FastFormulator's Approach
FastFormulator's platform is built to integrate directly into formulation workflows, providing the continuous learning loop described above without requiring years of foundational work.
The platform provides four foundational models that predict the physicochemical properties most critical to formulation performance:
- Virtual Viscometer: Predicts viscosity and full rheology flow curves across shear rates
- Virtual Stability Chamber: Predicts colloidal stability under specified conditions
- Virtual Tensiometer: Predicts surface tension behavior vs surfactant concentration
- Virtual Foam Analyzer: Predicts foam generation and longevity
- Other Properties: Work with us to build a custom model for a new key property of interest for your products.
These models are trained on real experimental data from systematically designed formulations. The extensive DOE-based pretraining means companies do not start from zero. From day one, the platform provides predictions grounded in thousands of prior formulation experiments.
The platform learns from your data without compromising data security. Proprietary customer data is siloed and never shared or used to train models that other customers access. Customer-specific models improve with every experiment uploaded, requiring less and less new data as understanding builds.
The result is a chemical intelligence platform that understands your formulation space and grows with your organization. It captures institutional knowledge in a form that persists, can be queried, and improves over time. It enables the continuous learning workflow that traditional approaches cannot achieve.
Takeaways
Traditional formulation workflows generate data but rarely learn from it systematically.
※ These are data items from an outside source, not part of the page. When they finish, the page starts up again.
* Pyruvate <=> Acetyl-CoA. Pyruvate + CoA + NAD+ <=> Acetyl-CoA + CO2 + NADH + H+ (R00209, EC 1.2.1.104). Catalysed by pyruvate dehydrogenase E1 component: aceE (OSR43_14130); dihydrolipoyl dehydrogenase: lpdA; pyruvate dehydrogenase E2 component (dihydrolipoyllysine-residue acetyltransferase): sucB (OSR43_05070), sucB (OSR43_13025).
* Pyruvate <=> Acetyl-CoA. 2 Reduced ferredoxin + Acetyl-CoA + CO2 + 2 H+ <=> 2 Oxidized ferredoxin + Pyruvate + CoA (R01196, EC 1.2.7.11). Catalysed by 2-oxoglutarate/2-oxoacid ferredoxin oxidoreductase subunit beta: OSR43_03155.
* Sinapyl alcohol <=> Syringyl lignin (R03919, EC 1.11.1.21). Catalysed by catalase-peroxidase: katG (OSR43_02390).
* L-Tyrosine <=> 3-(4-Hydroxyphenyl)pyruvate. L-Tyrosine + 2-Oxoglutarate <=> 3-(4-Hydroxyphenyl)pyruvate + L-Glutamate (R00734, EC 2.6.1.1, 2.6.1.9). Catalysed by aspartate aminotransferase: OSR43_03300; histidinol-phosphate aminotransferase: OSR43_08265.
* Coniferyl alcohol <=> Guaiacyl lignin (R02596, EC 1.11.1.21). Catalysed by catalase-peroxidase: katG.
* 4-Coumaryl alcohol <=> p-Hydroxyphenyl lignin (R04007, EC 1.11.1.21). Catalysed by catalase-peroxidase: katG.
* Dimethylallyl diphosphate <=> tRNA containing 6-isopentenyladenosine. Dimethylallyl diphosphate + tRNA adenine <=> Diphosphate + tRNA containing 6-isopentenyladenosine (R01122, EC 2.5.1.75). Catalysed by tRNA dimethylallyltransferase: miaA (OSR43_03805).
* Menaquinone <=> Menaquinol. Menaquinone + H+ + NADH <=> Menaquinol + NAD+ (R02964, EC 1.6.5.2). Catalysed by NAD(P)H dehydrogenase (quinone): wrbA (OSR43_06710).
* Phylloquinol <=> Phylloquinone. Phylloquinone + NADH + H+ <=> Phylloquinol + NAD+ (R03816, EC 1.6.5.2). Catalysed by NAD(P)H dehydrogenase (quinone): wrbA.
* L-Valine <=> 3-Methyl-2-oxobutanoic acid. L-Valine + Pyruvate <=> 3-Methyl-2-oxobutanoic acid + L-Alanine (R01215, EC 2.6.1.66). Catalysed by alanine-synthesizing transaminase: OSR43_21275.
* L-Valine <=> 3-Methyl-2-oxobutanoic acid. L-Valine + H2O + NAD+ <=> 3-Methyl-2-oxobutanoic acid + Ammonia + NADH + H+ (R01434, EC 1.4.1.23). Catalysed by valine dehydrogenase (NAD+): OSR43_19165.
* 2-Oxoglutarate <=> Succinyl-CoA. 2 Reduced ferredoxin + Succinyl-CoA + CO2 + 2 H+ <=> 2 Oxidized ferredoxin + 2-Oxoglutarate + CoA (R01197, EC 1.2.7.11, 1.2.7.3). Catalysed by 2-oxoglutarate/2-oxoacid ferredoxin oxidoreductase subunit beta: OSR43_03155.
* 2-Oxoglutarate <=> Succinyl-CoA. 2-Oxoglutarate + CoA + NAD+ <=> Succinyl-CoA + CO2 + NADH + H+ (R08549, EC 1.2.1.105). Catalysed by dihydrolipoyl dehydrogenase: lpdA; multifunctional 2-oxoglutarate metabolism enzyme: OSR43_15085.
* L-Glutamate <=> 2-Oxoglutarate. 2 L-Glutamate + NADP+ <=> L-Glutamine + 2-Oxoglutarate + NADPH + H+ (R00114, EC 1.4.1.13). Catalysed by glutamate synthase (NADPH) large chain: gltB (OSR43_08375); glutamate synthase (NADPH) small chain: OSR43_08380.
* L-Glutamate <=> L-Glutamyl 5-phosphate. ATP + L-Glutamate <=> ADP + L-Glutamyl 5-phosphate (R00239, EC 2.7.2.11). Catalysed by glutamate 5-kinase: proB (OSR43_06660).
* N-Acetyl-L-glutamate <=> N-Acetyl-L-glutamate 5-phosphate. ATP + N-Acetyl-L-glutamate <=> ADP + N-Acetyl-L-glutamate 5-phosphate (R02649, EC 2.7.2.8). Catalysed by acetylglutamate kinase: argB (OSR43_11825).
* Links L-2,4-Diaminobutanoate and 1,3-Diaminopropane. L-2,4-Diaminobutanoate <=> 1,3-Diaminopropane + CO2 (R07650, EC 4.1.1.86). Catalysed by L-2,4-diaminobutyrate decarboxylase: OSR43_07025.
* Uroporphyrinogen I <=> Coproporphyrinogen I. Uroporphyrinogen I <=> Coproporphyrinogen I + 4 CO2 (R04972, EC 4.1.1.37). Catalysed by uroporphyrinogen decarboxylase: hemE.
* Coproporphyrinogen III <=> Coproporphyrin III. Coproporphyrinogen III + 3 Oxygen <=> Coproporphyrin III + 3 Hydrogen peroxide (R04178, EC 1.3.3.15). Catalysed by protoporphyrinogen/coproporphyrinogen III oxidase: hemG.
* Heme <=> Heme O. Heme + H2O + trans,trans-Farnesyl diphosphate <=> Heme O + Diphosphate (R07411, EC 2.5.1.141). Catalysed by heme o synthase: OSR43_09900.
* 3-Phospho-D-glycerate <=> 3-Phosphonooxypyruvate. 3-Phospho-D-glycerate + NAD+ <=> 3-Phosphonooxypyruvate + NADH + H+ (R01513, EC 1.1.1.95). Catalysed by D-3-phosphoglycerate dehydrogenase / 2-oxoglutarate reductase: serA (OSR43_06875), serA (OSR43_17960).
* L-Serine <=> Pyruvate. L-Serine <=> Pyruvate + Ammonia (R00220, EC 4.3.1.19). Catalysed by threonine dehydratase: ilvA (OSR43_02415), ilvA (OSR43_04785).
* L-Serine <=> O-Phospho-L-serine. O-Phospho-L-serine + H2O <=> L-Serine + Orthophosphate (R00582, EC 3.1.3.3). Catalysed by phosphoserine phosphatase: serB (OSR43_10060).
* O-Phospho-L-serine <=> 3-Phosphonooxypyruvate. O-Phospho-L-serine + 2-Oxoglutarate <=> 3-Phosphonooxypyruvate + L-Glutamate (R04173, EC 2.6.1.52). Catalysed by phosphoserine aminotransferase: serC (OSR43_03495).
* L-Serine <=> L-Cysteine. L-Serine + Hydrogen sulfide <=> L-Cysteine + H2O (R00891, EC 4.2.1.22). Catalysed by cystathionine beta-synthase: OSR43_04685.
* L-Serine <=> L-Cystathionine. L-Serine + L-Homocysteine <=> L-Cystathionine + H2O (R01290, EC 4.2.1.22). Catalysed by cystathionine beta-synthase: OSR43_04685.
* L-Homocysteine <=> L-Methionine. 5-Methyltetrahydrofolate + L-Homocysteine <=> Tetrahydrofolate + L-Methionine (R00946, EC 2.1.1.13). Catalysed by 5-methyltetrahydrofolate--homocysteine methyltransferase: metH (OSR43_10380).
* 2-(2'-Methylthio)ethylmalic acid <=> 3-(2'-Methylthio)ethylmalic acid (R08620, EC 4.2.1.170). Catalysed by 3-isopropylmalate/(R)-2-methylmalate dehydratase large subunit: leuC.
* 2-Oxo-5-methylthiopentanoic acid <=> Homomethionine. 2-Oxo-5-methylthiopentanoic acid + L-Amino acid <=> Homomethionine + 2-Oxo acid (R08622, EC 2.6.1.-). Catalysed by branched-chain amino acid aminotransferase: OSR43_06905, OSR43_12505.
* D-Glycerate <=> 2-Phospho-D-glycerate. D-Glycerate + ATP <=> 2-Phospho-D-glycerate + ADP (R08572, EC 2.7.1.165). Catalysed by glycerate 2-kinase: OSR43_07700.
* 2-Phospho-D-glycerate <=> Phosphoenolpyruvate. 2-Phospho-D-glycerate <=> Phosphoenolpyruvate + H2O (R00658, EC 4.2.1.11). Catalysed by enolase 1/2/3: eno (OSR43_04615).
* 2-Phospho-D-glycerate <=> 3-Phospho-D-glycerate (R01518, EC 5.4.2.11). Catalysed by 2,3-bisphosphoglycerate-dependent phosphoglycerate mutase: OSR43_18425.
* Ammonia <=> Carbamoyl phosphate. ATP + Ammonia + HCO3- <=> ADP + Carbamoyl phosphate + H2O (R00150, EC 2.7.2.2). Catalysed by carbamate kinase: OSR43_01845.
* Ammonia <=> L-Glutamine. L-Glutamine + H2O <=> L-Glutamate + Ammonia (R00256, EC 3.5.1.2, 6.3.5.5). Catalysed by carbamoyl-phosphate synthase large subunit: carB; carbamoyl-phosphate synthase small subunit: carA; phosphoribosylformylglycinamidine synthase subunit PurQ / glutaminase: purQ (OSR43_19265).
* L-Proline <=> (S)-1-Pyrroline-5-carboxylate. L-Proline + NAD+ <=> (S)-1-Pyrroline-5-carboxylate + NADH + H+ (R01248, EC 1.5.1.2). Catalysed by pyrroline-5-carboxylate reductase: proC (OSR43_02825).
* L-Proline <=> (S)-1-Pyrroline-5-carboxylate. L-Proline + NADP+ <=> (S)-1-Pyrroline-5-carboxylate + NADPH + H+ (R01251, EC 1.5.1.2). Catalysed by pyrroline-5-carboxylate reductase: proC.
* ATP + Glycerol <=> ADP + sn-Glycerol 3-phosphate (R00847, EC 2.7.1.30). Catalysed by glycerol kinase: OSR43_07965.
* Links D-Glyceraldehyde and D-Glycerate. D-Glyceraldehyde + NAD+ + H2O <=> D-Glycerate + NADH + H+ (R01752, EC 1.2.1.3). Catalysed by aldehyde dehydrogenase (NAD+): OSR43_02455, OSR43_15415, OSR43_17390.
A KEGG organism pathway
Organism: Mycobacterium intracellulare subsp. chimaera (Prokaryotes > Bacteria > Actinomycetota > Mycobacterium)

Reactions
* UDP-N-acetyl-alpha-D-glucosamine => UDP-N-acetyl-3-(1-carboxyvinyl)-D-glucosamine. Phosphoenolpyruvate + UDP-N-acetyl-alpha-D-glucosamine <=> UDP-N-acetyl-3-(1-carboxyvinyl)-D-glucosamine + Orthophosphate (R00660, EC 2.5.1.7). Catalysed by UDP-N-acetylglucosamine 1-carboxyvinyltransferase: AN480_07850.
* UDP-N-acetyl-3-(1-carboxyvinyl)-D-glucosamine => UDP-N-acetylmuramate. UDP-N-acetylmuramate + NAD+ <=> UDP-N-acetyl-3-(1-carboxyvinyl)-D-glucosamine + NADH + H+ (R03191, EC 1.3.1.98). Catalysed by UDP-N-acetylmuramate dehydrogenase: AN480_23800.
* UDP-N-acetylmuramate => UDP-N-acetylmuramoyl-L-alanine. ATP + UDP-N-acetylmuramate + L-Alanine <=> ADP + Orthophosphate + UDP-N-acetylmuramoyl-L-alanine (R03193, EC 6.3.2.8). Catalysed by UDP-N-acetylmuramate--alanine ligase: AN480_11800.
* UDP-N-acetylmuramoyl-L-alanine => UDP-N-acetylmuramoyl-L-alanyl-D-glutamate. ATP + UDP-N-acetylmuramoyl-L-alanine + D-Glutamate <=> ADP + Orthophosphate + UDP-N-acetylmuramoyl-L-alanyl-D-glutamate (R02783, EC 6.3.2.9). Catalysed by UDP-N-acetylmuramoylalanine--D-glutamate ligase: AN480_11785.
* UDP-N-acetylmuramoyl-L-alanyl-gamma-D-glutamyl-L-lysine + D-Alanyl-D-alanine => UDPMurNAc(oyl-L-Ala-D-gamma-Glu-L-Lys-D-Ala-D-Ala). ATP + UDP-N-acetylmuramoyl-L-alanyl-gamma-D-glutamyl-L-lysine + D-Alanyl-D-alanine <=> ADP + Orthophosphate + UDPMurNAc(oyl-L-Ala-D-gamma-Glu-L-Lys-D-Ala-D-Ala) (R04573, EC 6.3.2.10). Catalysed by UDP-N-acetylmuramoyl-tripeptide--D-alanyl-D-alanine ligase: AN480_11775.
* UDPMurNAc(oyl-L-Ala-D-gamma-Glu-L-Lys-D-Ala-D-Ala) + di-trans,poly-cis-Undecaprenyl phosphate => MurAc(oyl-L-Ala-D-gamma-Glu-L-Lys-D-Ala-D-Ala)-diphospho-undecaprenol. UDPMurNAc(oyl-L-Ala-D-gamma-Glu-L-Lys-D-Ala-D-Ala) + di-trans,poly-cis-Undecaprenyl phosphate <=> UMP + MurAc(oyl-L-Ala-D-gamma-Glu-L-Lys-D-Ala-D-Ala)-diphospho-undecaprenol (R05629, EC 2.7.8.13). Catalysed by phospho-N-acetylmuramoyl-pentapeptide-transferase: AN480_11780.
* MurAc(oyl-L-Ala-D-gamma-Glu-L-Lys-D-Ala-D-Ala)-diphospho-undecaprenol => Undecaprenyl-diphospho-N-acetylmuramoyl-(N-acetylglucosamine)-L-alanyl-gamma-D-glutamyl-L-lysyl-D-alanyl-D-alanine. MurAc(oyl-L-Ala-D-gamma-Glu-L-Lys-D-Ala-D-Ala)-diphospho-undecaprenol + UDP-N-acetyl-alpha-D-glucosamine <=> Undecaprenyl-diphospho-N-acetylmuramoyl-(N-acetylglucosamine)-L-alanyl-gamma-D-glutamyl-L-lysyl-D-alanyl-D-alanine + UDP (R05662, EC 2.4.1.227). Catalysed by UDP-N-acetylglucosamine--N-acetylmuramyl-(pentapeptide) pyrophosphoryl-undecaprenol N-acetylglucosamine transferase: AN480_11795.
* Undecaprenyl-diphospho-N-acetylmuramoyl-(N-acetylglucosamine)-L-alanyl-gamma-D-glutamyl-L-lysyl-D-alanyl-D-alanine => Undecaprenyl-diphospho-N-acetylmuramoyl-(N-acetylglucosamine)-L-alanyl-D-isoglutaminyl-L-lysyl-D-alanyl-D-alanine. ATP + Undecaprenyl-diphospho-N-acetylmuramoyl-(N-acetylglucosamine)-L-alanyl-gamma-D-glutamyl-L-lysyl-D-alanyl-D-alanine + Ammonia <=> ADP + Orthophosphate + Undecaprenyl-diphospho-N-acetylmuramoyl-(N-acetylglucosamine)-L-alanyl-D-isoglutaminyl-L-lysyl-D-alanyl-D-alanine (R05030, EC 6.3.5.13). Catalysed by lipid II isoglutaminyl synthase (glutamine-hydrolysing): AN480_01745; lipid II isoglutaminyl synthase (glutamine-hydrolysing): AN480_01750.
* UDP-N-acetylmuramoyl-L-alanyl-D-glutamate => UDP-N-acetylmuramoyl-L-alanyl-gamma-D-glutamyl-meso-2,6-diaminopimelate. ATP + UDP-N-acetylmuramoyl-L-alanyl-D-glutamate + meso-2,6-Diaminoheptanedioate <=> ADP + Orthophosphate + UDP-N-acetylmuramoyl-L-alanyl-gamma-D-glutamyl-meso-2,6-diaminopimelate (R02788, EC 6.3.2.13). Catalysed by UDP-N-acetylmuramoyl-L-alanyl-D-glutamate--2,6-diaminopimelate ligase: AN480_11770.
* UDP-N-acetylmuramoyl-L-alanyl-gamma-D-glutamyl-meso-2,6-diaminopimelate + D-Alanyl-D-alanine => UDP-N-acetylmuramoyl-L-alanyl-D-glutamyl-6-carboxy-L-lysyl-D-alanyl-D-alanine. ATP + UDP-N-acetylmuramoyl-L-alanyl-gamma-D-glutamyl-meso-2,6-diaminopimelate + D-Alanyl-D-alanine <=> ADP + Orthophosphate + UDP-N-acetylmuramoyl-L-alanyl-D-glutamyl-6-carboxy-L-lysyl-D-alanyl-D-alanine (R04617, EC 6.3.2.10). Catalysed by UDP-N-acetylmuramoyl-tripeptide--D-alanyl-D-alanine ligase: AN480_11775.
* UDP-N-acetylmuramoyl-L-alanyl-D-glutamyl-6-carboxy-L-lysyl-D-alanyl-D-alanine + di-trans,poly-cis-Undecaprenyl phosphate => Undecaprenyl-diphospho-N-acetylmuramoyl-L-alanyl-D-glutamyl-meso-2,6-diaminopimeloyl-D-alanyl-D-alanine. UDP-N-acetylmuramoyl-L-alanyl-D-glutamyl-6-carboxy-L-lysyl-D-alanyl-D-alanine + di-trans,poly-cis-Undecaprenyl phosphate <=> UMP + Undecaprenyl-diphospho-N-acetylmuramoyl-L-alanyl-D-glutamyl-meso-2,6-diaminopimeloyl-D-alanyl-D-alanine (R05630, EC 2.7.8.13). Catalysed by phospho-N-acetylmuramoyl-pentapeptide-transferase: AN480_11780.
* Undecaprenyl-diphospho-N-acetylmuramoyl-L-alanyl-D-glutamyl-meso-2,6-diaminopimeloyl-D-alanyl-D-alanine => Undecaprenyl-diphospho-N-acetylmuramoyl-(N-acetylglucosamine)-L-alanyl-D-glutamyl-meso-2,6-diaminopimeloyl-D-alanyl-D-alanine. Undecaprenyl-diphospho-N-acetylmuramoyl-L-alanyl-D-glutamyl-meso-2,6-diaminopimeloyl-D-alanyl-D-alanine + UDP-N-acetyl-alpha-D-glucosamine <=> Undecaprenyl-diphospho-N-acetylmuramoyl-(N-acetylglucosamine)-L-alanyl-D-glutamyl-meso-2,6-diaminopimeloyl-D-alanyl-D-alanine + UDP (R05032, EC 2.4.1.227). Catalysed by UDP-N-acetylglucosamine--N-acetylmuramyl-(pentapeptide) pyrophosphoryl-undecaprenol N-acetylglucosamine transferase: AN480_11795.
* UDP-N-acetyl-3-(1-carboxyvinyl)-D-glucosamine => UDP-N-acetylmuramate. UDP-N-acetylmuramate + NADP+ <=> UDP-N-acetyl-3-(1-carboxyvinyl)-D-glucosamine + NADPH + H+ (R03192, EC 1.3.1.98). Catalysed by UDP-N-acetylmuramate dehydrogenase: AN480_23800.
* D-Alanine <=> D-Alanyl-D-alanine. ATP + 2 D-Alanine <=> ADP + Orthophosphate + D-Alanyl-D-alanine (R01150, EC 6.3.2.4). Catalysed by D-alanine-D-alanine ligase: AN480_19290.
* di-trans,poly-cis-Undecaprenyl diphosphate => di-trans,poly-cis-Undecaprenyl phosphate. di-trans,poly-cis-Undecaprenyl diphosphate + H2O <=> di-trans,poly-cis-Undecaprenyl phosphate + Orthophosphate (R05627, EC 3.6.1.27). Catalysed by undecaprenyl-diphosphatase: AN480_14110.

Other genes on the map
* AN480_11755: cell division protein FtsI [K03587; EC 3.4.16.4]
* AN480_00115: penicillin-binding protein [K05364]
* AN480_19035: D-alanyl-D-alanine carboxypeptidase [K07258; EC 3.4.16.4]
* AN480_21890: D-alanyl-D-alanine carboxypeptidase [K07258; EC 3.4.16.4]
* AN480_02210: D-alanyl-D-alanine carboxypeptidase [K07259; EC 3.4.16.4, 3.4.21.-]

This pathway is Peptidoglycan biosynthesis - Mycobacterium intracellulare subsp. chimaera.
KEGG pathway mchi00550
Class: Metabolism > Glycan biosynthesis and metabolism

Data sits in files, knowledge lives in individual heads, and each project largely starts fresh.
Deep learning platforms change this by becoming an integral part of the workflow cycle. The seven-stage workflow, from defining targets through designing experiments, running tests, uploading data, learning, predicting, and deciding, creates a continuous loop where every experiment contributes to an expanding foundation of insight.
As this loop continues, less data is needed to extend predictions into new regions of formulation space. The model learns transferable patterns that make future work more efficient.
Building this capability from scratch requires years of systematic data generation and specialized expertise in both formulation science and machine learning. FastFormulator provides foundational models that have already undergone this buildup, allowing companies to enter the loop with a head start rather than starting from zero.
The platform does not replace scientists or experiments. It makes both more effective by handling the pattern recognition and prediction work that computers do well, freeing formulators to focus on the creative and analytical work that requires human expertise.
References
- Holmberg, K. et al. Surfactants and Polymers in Aqueous Solution (2nd ed.). Wiley.
- Tadros, T.F. Applied Surfactants: Principles and Applications. Wiley-VCH.
- Montgomery, D.C. Design and Analysis of Experiments (10th ed.). Wiley.
- Cornell, J.A. Experiments with Mixtures: Designs, Models, and the Analysis of Mixture Data (3rd ed.). Wiley.
- Schramm, L.L. Emulsions, Foams, and Suspensions: Fundamentals and Applications. Wiley-VCH.
- Keith, J.A. et al. Combining Machine Learning and Computational Chemistry for Predictive Insights Into Chemical Systems. Chemical Reviews, 121, 9816-9872 (2021).
- Butler, K.T. et al. Machine Learning for Molecular and Materials Science. Nature, 559, 547-555 (2018).